- [What the exercise asks]:
Among the entries, which lines carry the string "reversible"? Copy each of them.

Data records
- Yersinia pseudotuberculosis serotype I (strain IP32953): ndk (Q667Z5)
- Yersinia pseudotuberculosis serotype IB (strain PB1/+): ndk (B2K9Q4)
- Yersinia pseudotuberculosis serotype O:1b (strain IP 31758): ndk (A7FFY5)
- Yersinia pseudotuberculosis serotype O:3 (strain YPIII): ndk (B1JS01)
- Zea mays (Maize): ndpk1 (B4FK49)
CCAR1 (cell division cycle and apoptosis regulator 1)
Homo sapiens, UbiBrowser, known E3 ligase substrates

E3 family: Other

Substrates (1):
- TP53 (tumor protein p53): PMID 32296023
---
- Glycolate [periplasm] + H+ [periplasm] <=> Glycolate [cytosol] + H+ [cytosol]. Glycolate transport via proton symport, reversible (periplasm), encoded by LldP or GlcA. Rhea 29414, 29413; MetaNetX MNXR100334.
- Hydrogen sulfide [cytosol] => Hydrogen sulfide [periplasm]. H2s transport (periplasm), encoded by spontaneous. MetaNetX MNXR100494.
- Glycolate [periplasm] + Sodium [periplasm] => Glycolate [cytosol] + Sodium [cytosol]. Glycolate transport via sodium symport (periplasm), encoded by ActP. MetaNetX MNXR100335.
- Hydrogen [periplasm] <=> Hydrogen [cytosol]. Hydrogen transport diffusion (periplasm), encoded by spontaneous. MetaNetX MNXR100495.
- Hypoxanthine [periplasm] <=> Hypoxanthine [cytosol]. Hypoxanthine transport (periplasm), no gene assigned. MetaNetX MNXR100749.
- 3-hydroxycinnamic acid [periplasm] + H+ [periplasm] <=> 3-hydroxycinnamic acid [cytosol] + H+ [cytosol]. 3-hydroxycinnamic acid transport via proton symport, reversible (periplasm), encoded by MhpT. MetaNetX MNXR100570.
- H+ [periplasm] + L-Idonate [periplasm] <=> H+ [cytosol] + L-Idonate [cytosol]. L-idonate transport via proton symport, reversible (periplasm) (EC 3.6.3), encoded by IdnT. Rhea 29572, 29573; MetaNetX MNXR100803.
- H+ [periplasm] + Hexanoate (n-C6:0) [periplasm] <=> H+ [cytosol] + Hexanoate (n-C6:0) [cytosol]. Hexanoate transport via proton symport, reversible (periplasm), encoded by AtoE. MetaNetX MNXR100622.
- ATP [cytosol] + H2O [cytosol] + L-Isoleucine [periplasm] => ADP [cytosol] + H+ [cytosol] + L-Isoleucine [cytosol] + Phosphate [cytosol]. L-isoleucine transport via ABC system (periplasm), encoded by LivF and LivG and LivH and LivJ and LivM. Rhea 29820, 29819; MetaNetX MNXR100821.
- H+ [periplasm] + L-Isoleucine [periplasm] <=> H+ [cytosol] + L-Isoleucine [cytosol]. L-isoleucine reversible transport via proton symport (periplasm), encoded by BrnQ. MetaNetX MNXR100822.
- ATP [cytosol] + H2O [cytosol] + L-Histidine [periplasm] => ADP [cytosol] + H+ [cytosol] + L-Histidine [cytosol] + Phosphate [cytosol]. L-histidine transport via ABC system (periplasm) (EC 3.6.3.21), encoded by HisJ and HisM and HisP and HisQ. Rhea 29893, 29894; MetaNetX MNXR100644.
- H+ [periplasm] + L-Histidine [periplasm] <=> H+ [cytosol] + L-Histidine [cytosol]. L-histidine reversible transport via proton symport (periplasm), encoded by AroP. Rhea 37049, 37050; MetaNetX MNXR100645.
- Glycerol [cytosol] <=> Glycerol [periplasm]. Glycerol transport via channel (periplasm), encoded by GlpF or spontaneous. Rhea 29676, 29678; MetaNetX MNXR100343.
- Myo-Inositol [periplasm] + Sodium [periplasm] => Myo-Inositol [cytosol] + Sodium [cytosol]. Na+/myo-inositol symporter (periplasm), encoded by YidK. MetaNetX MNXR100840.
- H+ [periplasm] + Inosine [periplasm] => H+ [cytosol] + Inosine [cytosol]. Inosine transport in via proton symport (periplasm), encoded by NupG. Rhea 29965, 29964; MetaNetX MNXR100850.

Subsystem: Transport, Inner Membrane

- [Result for this exercise]:
- Glycolate [periplasm] + H+ [periplasm] <=> Glycolate [cytosol] + H+ [cytosol]. Glycolate transport via proton symport, reversible (periplasm), encoded by LldP or GlcA. Rhea 29414, 29413; MetaNetX MNXR100334.
- 3-hydroxycinnamic acid [periplasm] + H+ [periplasm] <=> 3-hydroxycinnamic acid [cytosol] + H+ [cytosol]. 3-hydroxycinnamic acid transport via proton symport, reversible (periplasm), encoded by MhpT. MetaNetX MNXR100570.
- H+ [periplasm] + L-Idonate [periplasm] <=> H+ [cytosol] + L-Idonate [cytosol]. L-idonate transport via proton symport, reversible (periplasm) (EC 3.6.3), encoded by IdnT. Rhea 29572, 29573; MetaNetX MNXR100803.
- H+ [periplasm] + Hexanoate (n-C6:0) [periplasm] <=> H+ [cytosol] + Hexanoate (n-C6:0) [cytosol]. Hexanoate transport via proton symport, reversible (periplasm), encoded by AtoE. MetaNetX MNXR100622.
- H+ [periplasm] + L-Isoleucine [periplasm] <=> H+ [cytosol] + L-Isoleucine [cytosol]. L-isoleucine reversible transport via proton symport (periplasm), encoded by BrnQ. MetaNetX MNXR100822.
- H+ [periplasm] + L-Histidine [periplasm] <=> H+ [cytosol] + L-Histidine [cytosol]. L-histidine reversible transport via proton symport (periplasm), encoded by AroP. Rhea 37049, 37050; MetaNetX MNXR100645.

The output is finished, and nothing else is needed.